-- EXERCISE GOAL --
From the line with "PDE2A OR8K3 OR4C6" through the line with "ATG10 FUT8 CXCL2", repeat the entries verbatim, both end lines included, and add nothing.

-- PROVIDED INFORMATION --
----

PPP1R17 EPHB3 VAC14 WNT2B OR10A2 GSK3A THRA LSM14A THEMIS STAT6 NPHS1 OR2T33 SPEN GAREM1 APLP1 OR10H3 YWHAG P2RX1 GNB5 CRY1 DERL3 CHRNB1 DOCK9 AIPL1 MYH14
IRAK1 OR8D2 OR10K1 PSMB5 ARHGAP44 GPR176 HTR5A RANGAP1 OR4S1 GZMB DDX5 RIGI OPRD1 ADCY8 ANGPTL3 GRM3 BCL10 SCG5 RBL1 OR52L1 UBE2M CCL13 CCL5 MAP2K2 HTR3A
NR1D2 LANCL1 MYC IL21R MYL12A CASP1 VCAM1 OMG APPL1 OR8S1 CHKA STAM RHOD EIF2AK4 SLC39A12 DYNLL1 IL13RA2 ENTPD1 RHOXF1 EPHA10 OR8I2 GALR2 SUGT1 FGFBP1 CSNK1D
IFI30 BEX3 FES OPTN ATP6V0E2 SQSTM1 FGF22 CXCL3 GPX1 GPRC5D EGF IL11RA GAPVD1 RPS6 RBP1 GNB1 TCF7L2 TXN PILRA PIP4K2B BBS7 ATP6V1F ATF2 RP1 C18orf32
ASB16 MTSS1 GDNF NOSTRIN CHRNA2 IFI35 FGF16 MAP2K3 COPS3 NLE1 HSPD1 PRODH PTGER3 APBB2 PIDD1 NLRP1 ACVR2A HTR3B SACK1G ITGB8 CXCL8 OR2A12 M6PR ADM2 MAP4K4
FCGR2A OR5V1 OR51I1 IL1RAPL2 LRP1 SLC8A1 CDC42BPG IFIT1 OR4M2 RAP1GAP GPR143 PLEKHH3 TXNDC17 PDCL NHERF1 VAX2 OR7E24 OASL GPR132 GABRR3 PPEF1 EPHA4 PTPRK OR1N1 TNFAIP6
ACTG1 BCL2L11 GABRB1 PSMC2 RFXANK NGEF PDE4D GRM6 OR4X1 BCAP31 RAMP1 CCL20 SKAP1 NEK6 MRGPRF SNW1 MED17 REL DAP MYD88 EPHA1 OR2B3 ASB8 UCHL5 OR6A2
AGER NBN DUOX2 NTRK3 TNFRSF8 SMOC2 LGR4 XPO1 NPM1 HTR1A ADAM11 ADGRG3 BCAR1 SARM1 OR8D1 TLK1 NUP98 PSMB1 DDR2 SHOC2 PTPRN WIF1 GNGT2 WSB2 ADCY6
SESN2 NR2F2 ESRRB NECTIN1 ASIC3 PIAS1 NPY SRPK2 PPP2R5D DAB1 ANXA5 FRZB TFAP4 TNS2 TNIP1 RALBP1 DAPK3 HEYL FZD1 ARHGAP30 SNX17 GPR18 RAB21 CDK9 SELENOS
PLK2 XAF1 PYGO1 EIF2AK3 MSTN CARD9 MAML2 PLCB3 GRM8 GABRA1 ADGRG2 TRAF1 PLCB4 STK3 DACT3 HGF GPR45 TAF7 PDE6A OR51M1 LRP8 PTAFR OR52I1 UNC93B1 ADGRF3
OR11G2 TMED4 SEMA6A OPRL1 PRKAB2 MAS1 DGKG LDB1 SPNS2 HDAC2 OR1I1 FZD9 CDC42BPB CEP63 C3 OR10P1 P2RY6 ASB10 LEFTY1 MUC1 CSRNP1 GLI3 PPP1R16B AARS1 ARHGAP5
RGS13 PAK4 BRK1 MRGPRG GML RALB IL17RC ZPR1 GUCY2D SAFB FGFR3 FRAT2 SCAP NPC1L1 WNK3 ARHGAP11B GPR162 PCSK5 OR2W5 XPR1 OR2G6 GAP43 RLN1 SORCS2 MR1
LPXN ITGB6 ACVRL1 CRIP1 CUL1 BIRC2 MPP3 ADCY1 OR2M5 OR51G2 THOC1 VAV3 OR2J2 DRAXIN CDC42BPA NLRP6 PDE8B C5AR1 SPNS3 MRGPRX4 CCR1 HOXD3 YAP1 PLEKHB1 E2F7
DLL4 LTB4R2 P2RX2 OR4D5 CNTF PXN MADD ARFGEF2 ZBED3 ANXA4 OR51Q1 BMP10 TOM1L1 SLC9A1 PDGFA OPN1SW NTRK2 PLCD4 ADGRD2 SMOC1 MKLN1 ATP6V0A1 ARHGAP39 EPGN NXN
ZFYVE9 TRPM1 MAP3K20 OR2A4 EVC IFNGR2 JAK1 IL23R MLLT11 OR3A1 PSMD6 RASD1 GRIK5 SART1 CNGA4 RAB1B DTNA RAN RHOF CDH3 OPHN1 AMELX RABIF HTR1D PLAT
BCL6 GNG10 DIDO1 BMP5 GPR157 GLI1 RAB1A GPR33 CDKN2B MYL12B GPLD1 OR4F4 AGAP2 ELK1 NRAS TRIM22 PDIA3 CCR8 KSR1 CHRNE FASTK STK38L IL18 OR9A4 NPB
EPN1 DCLK2 TRIM5 ASB17 SLC39A5 THEM4 DISP1 TENM4 TM2D1 NRP2 MAP3K5 MCC RAB31 NEURL1B MERTK AIM2 MPZL1 BDNF RAB33B NPY1R EPHA3 ENPP2 EDEM1 CSNK1A1 ADORA3
IL15RA JMY GAB2 GPR3 PYDC1 MAP4K5 SNAI2 ARHGAP42 SREBF1 PKD2L1 UBE2B PTGES INSIG1 ITGAV HIF3A OSTF1 FGF4 NPS ELMO1 MSX1 TLK2 PSMA3 GRB7 OR5W2 RSPO4
PPARGC1A PLAA PRKAR1A CCN3 CHRNB2 GNB4 CREB3L2 SORL1 RASA1 TMED1 SLC24A1 FLT3LG TPR NCR1 PLP1 PPP1R9A OR5M10 GNB2 TNFRSF13B GRB14 RCC2 SHB DEPTOR TIFA ATP6V1E1
NCOA1 GLI2 AP3S1 NR1H3 AXIN1 NPPB TRAF4 NXPH4 GRP TBX6 CASP2 CNGB3 PSMB7 PAK3 C1QBP EPS15L1 INS RAB19 DNAL4 RELN PIAS2 BMAL1 TTR FURIN DGKD
VAV1 TRIM8 NRTN NPPA FYB1 RGL2 DUSP15 MT3 PTPRM SPOCK3 COL16A1 DNAJC27 SLIT2 AEN MAS1L HTR1B YARS1 ATP6V1C2 KCNK2 OR2B11 OR4S2 DLG5 OR5D14 ASB1 RRAS
RAB6C ADCYAP1R1 ESRRA MT1X OPN5 CHD8 MAP3K10 SH3GL1 MCTP2 NUP85 BAMBI EGFR PPM1B EFEMP2 RASL10A FFAR2 CXCL9 PLD2 GHRH OR4D11 STOML3 GPS2 RASSF4 SGSM3 SEC31A
TLR2 DOCK1 PRKCB GPR83 FGF18 MAP2K7 CNPY3 OR9I1 NCALD HCRTR2 IFT80 UTS2R ZNF219 OR2L5 ARL1 ADIPOQ TP53TG5 AKAP8 RASEF CD209 PIK3R1 RAB39A CABP4 EDARADD RAB23
GRID2 ARFIP2 RCVRN INSL4 FGFR1 LGALS1 PLEKHA1 UBA7 CNGA3 GFRA3 BCL2L2 PSMB8 IKBKE NCKAP1L FAM13A FKBP4 PIK3CB GMIP IFITM3 CNR2 DIXDC1 CDC5L CCL3 MAGED1 PHLPP1
ALOXE3 ADCY7 ACTB TSSK6 GCK DTX1 BMP8A NPY2R EI24 ARAP3 LFNG NSG1 PSMD13 SDC4 PTGIS PAQR7 PTGIR SH3BP1 MDK OR8K1 NCSTN NDUFA13 NR5A1 PLXND1 SOX17
CD79B PTGFR ASB2 SFRP2 TAX1BP3 ARHGEF1 SECTM1 SH2B3 VANGL2 PRMT1 MC3R KIF7 FLRT2 FGA OR13G1 RAB43 ADGRG4 MET RNF14 COMMD7 DGKE CNTFR NKIRAS2 OR2T8 KCNH4
TRH NDFIP1 ANP32A NTF4 ATP6V0D1 SIGLEC8 BBS4 ZP4 OR8H3 HHAT STARD8 LTBR GRK1 HPCAL4 MYL9 GTF2I ZFYVE27 CLEC1A NLRP12 OR8J3 BTC CPE RASSF2 OR13C3 SRPRA
PIK3R5 HLA-DQA2 CASS4 OR10W1 GABRE MINK1 CSH1 ABCC9 OR52E2 BCAM CD3G OR56A4 PRKAG2 GIPC1 PAX2 NMI OR5AN1 ADGRG1 PAXIP1 RAB3D TEAD4 IFI6 GPR50 KLRF1 FZD7
PDE2A OR8K3 OR4C6 RHOQ ATP1A3 PORCN LTBP3 GDF3 HPGD CCR7 PKD1 MIB2 OR51I2 IMPA1 ABTB3 OR10AG1 SPHK2 CAP1 NKIRAS1 RSAD2 PRKCQ IGFALS MYO1G GABRA5 EXTL3
DGKQ ARHGAP9 PYY NPVF PEX11A ICAM1 MPP1 OR10A5 AKR1C3 IFT46 CHRM4 EEF1D TAS2R16 RAB20 IFT172 PPARD ABCA7 CASP3 EPHA8 GBP2 CTSS PASD1 NPY5R OR1L4 GRM7
SLIT3 SRC MED14 BRCA2 OR7G3 GRIA2 GTPBP1 PRKACG ITGB1BP1 BLOC1S2 ARL16 MMP9 BMP7 GRID1 OR2C1 RAPGEF2 TNFSF13B RBX1 GMDS CCR3 AGAP1 BABAM2 OR2V2 TNFSF8 RASA3
TAAR6 MRGPRX1 TTBK2 GABARAP OR51B4 ERBB4 ADRA1D RRAS2 OR1B1 RASGRP4 CALY PTPRG RIPK2 SYVN1 GFPT1 MTCL2 NOS2 RAB7A CDK14 SYK ROBO1 EPHA6 CIB1 DCBLD2 IL22RA2
ING2 REN BSG CPZ DOCK11 OR4C3 MARCO TLR6 TACR2 RASL11A OR2F1 GPR101 GNAT1 DYNLL2 OR1F1 VN1R5 ARRB1 MESD TRPS1 DDIT4 KPNA4 ADGRV1 CD79A PTH2 IFT52
TNFSF15 ERBB3 RAB3C ARHGAP8 GNRH2 CX3CR1 OR52W1 MATK GPBAR1 IGFBP6 ARL14 RNF43 RHOT1 E2F1 MYH9 QRFP NXPH3 CRCP VEGFB KIR2DS1 GPC4 WFS1 LRAT ARTN PPP1R1A
DKKL1 IL6ST TAS2R31 CDK4 RNF31 BRCA1 SLC20A1 DIRAS1 TNKS2 ADCY9 CLDN4 OR1A1 CACNA1C SPRY2 DNAJC3 OR11H6 CDK5R1 KDR DEDD FLRT1 RASSF9 ADRA2C OR4N5 MALT1 EPS15
NPPC RSPO2 MTNR1A GPR63 COA8 WNT10A FCGR2C TFPT GPR148 LILRA3 MIF HTR3E CASP12 CD4 RB1 GPR153 ARR3 CCL18 PLCB2 ABCC8 PSMA6 NCKIPSD C5 G3BP1 ISG15
ARHGAP18 RORC RGS19 INSRR LTBP2 OR2B2 WAS AIMP1 PPP2R2D STAC FARP2 SSTR2 RGS14 HSP90AB1 IGF2R TRAF5 MMP2 OR13C5 GNRHR B4GALT1 KPNA7 RPS6KA5 CISH CDKN2A SPNS1
OR52R1 RAPGEFL1 KSR2 CCDC47 P2RY4 EXT1 OCRL RAB5B PTCHD4 TANK PELI1 FGFRL1 DAB2 TRPV4 LEF1 EREG GDF6 CNOT9 TRIM54 ITCH MOS DDX47 NR2E1 TNFRSF10D GRK5
BTRC GPR39 ARRDC2 PSMD8 PTK7 MARK1 GIPR GP6 MUSK TAS2R14 LDLR PPP3CB CRIPTO EVI2A GNAZ OR4A5 SOX4 SLC44A2 CRKL OR7A17 OR1L1 EDNRB CTSB STK10 DPYSL5
SH3BP5 PRLR CARD11 IFT20 CPLANE2 SORT1 CASP7 NTF3 NR2C2 REM1 NCS1 DTX3 HLA-DRB5 PAWR CDK2 PER1 HDGF EDN1 ATP6V1B2 EPS8 SKIL LINGO1 RIPPLY2 SPSB2 MNDA
EIF2AK2 VEGFC SH3GL3 FRK S1PR3 TAB1 ARL4D JAG2 S1PR4 GPSM2 OR2H1 CTF1 TMPRSS6 GPR27 ADCYAP1 APC2 PREX2 CASP4 ADAM10 OR52B2 RAP1A TEK TGFBRAP1 PITPNM1 RYR2
OR2T27 ASIC1 CELA1 CLN3 SLC2A8 PSMB3 ANGPT2 NR1H2 KIR3DL1 ASB12 GPR25 OR7G2 CD160 ZBTB17 P2RY10 PLEKHM1 DAB2IP EPHA7 RADIL FGF3 HASPIN ADAM15 PPP1R12B TLR1 CNIH1
ATG10 FUT8 CXCL2 NOS3 CCDC88C MRGPRX2 NUP54 CDK6 OR1D2 HDAC1 ARHGAP36 CDA CYSLTR1 NRK ARHGAP15 MBD4 OR4D1 OR2S2 DISP2 GPR179 STARD13 OR1J1 RAB40AL SPSB3 AGRN
RHOA OAS3 PPP2CB C2CD5 TOLLIP ABL2 OR5B12 LAG3 PRKAG1 PLXNA1 STK38 GP1BA DDX54 PTH BLK PAF1 WNT9A ADAM17 GLRA1 OR4D10 ARHGAP10 OR2AK2 MYH10 PTN EFNA3
PDE11A LHCGR ARHGEF5 ARHGAP17 FHL2 OR2M3 PINK1 HDAC3 FLT3 NMT1 CDKL2 PLA2G6 WNT8A NAPEPLD SRI PLCH1 RHOT2 ARHGAP1 DUOX1 ASB9 EIF4B GIP PTHLH GRIN3B ADGRE5
SSTR3 FCER1A VAPB GPR52 LAMP1 LTBP1 DMRT1 FBXW4 IL13RA1 EFEMP1 APOE GABRR1 SGK2 OPRK1 NCOA2 LEO1 EFNA2 MYO9B NTSR1 TRIM31 IFT22 COL4A3 VAV2 KIFAP3 TRIM26
TAAR1 TAOK2 RAB2B ASIC2 PRKAR2A CLPS HLA-DOA ATF1 CEACAM6 CARD14 PKP1 MAP3K13 LRRFIP2 PTPN6 OR1N2 AGO4 TACSTD2 CLIC3 GRIA4 MGST3 MRGPRE CLDN3 FGF13 GNRH1 TYK2
CD38 ARHGAP21 HCAR1 PSMB4 ACKR4 PRKCE DEFA3 GNAI1 OR2A14 HIF1A PSMD5 SH2D3C STAT1 RSU1 FCER2 STK39 NLK HCAR2 WWTR1 FOXF1 SST MAP2K5 TLR10 XCR1 IL5RA
RGS18 BST2 PHIP PHLDA3 TNRC6B OR10H2 BIRC3 OR4M1 CD70 HIPK2 NR1I2 AP2M1 MYL6 RCAN3 MAPK9 GPR22 MCHR2 GPR87 FGF5 SMAD4 TAAR9 RAP1B NDFIP2 INSIG2 ZCCHC12
NET1 PSMA7 FCGRT MAP4K2 YWHAB NR0B1 EPHB1 KLHL12 PDE7A STK24 THOP1 FGD3 KLF16 OR5B17 DLG4 ZNF423 ADAP1 AKR1C2 TRIM34 RIT2 CYP26A1 OPN3 ERBB2 ULK2 TSSK4
TNRC6A TACR1 CUL7 BAK1 MUC20 TAS2R13 CELSR1 RASGRP1 SCTR MCHR1 ADGRL4 GRK3 AGT ARHGAP19 PTPRT OXTR PPP1CB IL1RAPL1 F2R P2RY1 CDIP1 NUP210 JUN NOTCH1 S1PR1
OR13J1 P2RX6 OR3A3 FKBP1B TRAF6 THRAP3 ITGB2 IRAK3 FZD5 CYP1B1 DNM1 RHEBL1 ADAMTS13 PRKD3 RALGPS1 ADRB1 TRAF3IP2 IRF7 ARHGDIA EGR1 PDZD8 RAB3B CYP24A1 INHBA YWHAZ
OAS1 MTMR4 NFKBIA SPHK1 RAB22A NISCH LILRA2 CMKLR1 MAGI3 GRIP1 ATP6V1A TRIM38 DOCK7 TFDP2 GABRA4 ARHGAP6 PDCD1 IL33R IFNL1 OR6C2 ANXA1 NUP62 PDE8A OR8G1 TAS2R38
BAG4 LSP1 RGMA PPP2R2C ASB4 KPNB1 ARAP2 RIT1 GH1 BRD8 INPP1 P2RY11 OR5M1 MAP3K15 PSMA5 RIN3 ATP6V0A2 TYROBP AGO1 GRB2 GPR156 RAB40C F2RL2 PIKFYVE GRAP
MAGI1 AKAP12 NPAS3 CCNC PF4 IL1R1 METAP1 SOCS1 CA8 OR12D2 MAPK12 SNRK ITM2B DBNL DGKA BCL9L PDGFRB SUCNR1 PSENEN CASKIN1 IQGAP3 DCX GFRAL ITGAE OR4C13
NOD2 OR2K2 NPFFR2 CD53 FGF19 ST20 RGL4 LAX1 GIT1 SLAMF1 INSL3 MOK MAP2K4 LARP1 GRM5 TMEM231 CFL1 IL7R C15orf62 CDC42SE1 RGMB CHRND RHPN1 PI4KB KCNH8
GDF11 ESR1 EFNA5 ASGR2 OR10K2 WIPF2 GPR158 PAK6 RHPN2 PHACTR4 TRIP10 ALDH1A2

Set: signal transduction
The cellular process in which a signal is conveyed to trigger a change in the activity or state of a cell. Signal transduction begins with reception of a signal (e.g. a ligand binding to a receptor or receptor activation by a stimulus such as light), or for signal transduction in the absence of ligand, signal-withdrawal or the activity of a constitutively active receptor. Signal transduction ends with regulation of a downstream cellular process, e.g. regulation of transcription or regulation of a metabolic process. Signal transduction covers signaling from receptors located on the surface of the cell and signaling via molecules located within the cell. For signaling between cells, signal transduction is restricted to events at and within the receiving cell. (Gene Ontology, GO_0007165)
Link: http://amigo.geneontology.org/amigo/term/GO:0007165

----

-- TASK SOLUTION --
PDE2A OR8K3 OR4C6 RHOQ ATP1A3 PORCN LTBP3 GDF3 HPGD CCR7 PKD1 MIB2 OR51I2 IMPA1 ABTB3 OR10AG1 SPHK2 CAP1 NKIRAS1 RSAD2 PRKCQ IGFALS MYO1G GABRA5 EXTL3
DGKQ ARHGAP9 PYY NPVF PEX11A ICAM1 MPP1 OR10A5 AKR1C3 IFT46 CHRM4 EEF1D TAS2R16 RAB20 IFT172 PPARD ABCA7 CASP3 EPHA8 GBP2 CTSS PASD1 NPY5R OR1L4 GRM7
SLIT3 SRC MED14 BRCA2 OR7G3 GRIA2 GTPBP1 PRKACG ITGB1BP1 BLOC1S2 ARL16 MMP9 BMP7 GRID1 OR2C1 RAPGEF2 TNFSF13B RBX1 GMDS CCR3 AGAP1 BABAM2 OR2V2 TNFSF8 RASA3
TAAR6 MRGPRX1 TTBK2 GABARAP OR51B4 ERBB4 ADRA1D RRAS2 OR1B1 RASGRP4 CALY PTPRG RIPK2 SYVN1 GFPT1 MTCL2 NOS2 RAB7A CDK14 SYK ROBO1 EPHA6 CIB1 DCBLD2 IL22RA2
ING2 REN BSG CPZ DOCK11 OR4C3 MARCO TLR6 TACR2 RASL11A OR2F1 GPR101 GNAT1 DYNLL2 OR1F1 VN1R5 ARRB1 MESD TRPS1 DDIT4 KPNA4 ADGRV1 CD79A PTH2 IFT52
TNFSF15 ERBB3 RAB3C ARHGAP8 GNRH2 CX3CR1 OR52W1 MATK GPBAR1 IGFBP6 ARL14 RNF43 RHOT1 E2F1 MYH9 QRFP NXPH3 CRCP VEGFB KIR2DS1 GPC4 WFS1 LRAT ARTN PPP1R1A
DKKL1 IL6ST TAS2R31 CDK4 RNF31 BRCA1 SLC20A1 DIRAS1 TNKS2 ADCY9 CLDN4 OR1A1 CACNA1C SPRY2 DNAJC3 OR11H6 CDK5R1 KDR DEDD FLRT1 RASSF9 ADRA2C OR4N5 MALT1 EPS15
NPPC RSPO2 MTNR1A GPR63 COA8 WNT10A FCGR2C TFPT GPR148 LILRA3 MIF HTR3E CASP12 CD4 RB1 GPR153 ARR3 CCL18 PLCB2 ABCC8 PSMA6 NCKIPSD C5 G3BP1 ISG15
ARHGAP18 RORC RGS19 INSRR LTBP2 OR2B2 WAS AIMP1 PPP2R2D STAC FARP2 SSTR2 RGS14 HSP90AB1 IGF2R TRAF5 MMP2 OR13C5 GNRHR B4GALT1 KPNA7 RPS6KA5 CISH CDKN2A SPNS1
OR52R1 RAPGEFL1 KSR2 CCDC47 P2RY4 EXT1 OCRL RAB5B PTCHD4 TANK PELI1 FGFRL1 DAB2 TRPV4 LEF1 EREG GDF6 CNOT9 TRIM54 ITCH MOS DDX47 NR2E1 TNFRSF10D GRK5
BTRC GPR39 ARRDC2 PSMD8 PTK7 MARK1 GIPR GP6 MUSK TAS2R14 LDLR PPP3CB CRIPTO EVI2A GNAZ OR4A5 SOX4 SLC44A2 CRKL OR7A17 OR1L1 EDNRB CTSB STK10 DPYSL5
SH3BP5 PRLR CARD11 IFT20 CPLANE2 SORT1 CASP7 NTF3 NR2C2 REM1 NCS1 DTX3 HLA-DRB5 PAWR CDK2 PER1 HDGF EDN1 ATP6V1B2 EPS8 SKIL LINGO1 RIPPLY2 SPSB2 MNDA
EIF2AK2 VEGFC SH3GL3 FRK S1PR3 TAB1 ARL4D JAG2 S1PR4 GPSM2 OR2H1 CTF1 TMPRSS6 GPR27 ADCYAP1 APC2 PREX2 CASP4 ADAM10 OR52B2 RAP1A TEK TGFBRAP1 PITPNM1 RYR2
OR2T27 ASIC1 CELA1 CLN3 SLC2A8 PSMB3 ANGPT2 NR1H2 KIR3DL1 ASB12 GPR25 OR7G2 CD160 ZBTB17 P2RY10 PLEKHM1 DAB2IP EPHA7 RADIL FGF3 HASPIN ADAM15 PPP1R12B TLR1 CNIH1
ATG10 FUT8 CXCL2 NOS3 CCDC88C MRGPRX2 NUP54 CDK6 OR1D2 HDAC1 ARHGAP36 CDA CYSLTR1 NRK ARHGAP15 MBD4 OR4D1 OR2S2 DISP2 GPR179 STARD13 OR1J1 RAB40AL SPSB3 AGRN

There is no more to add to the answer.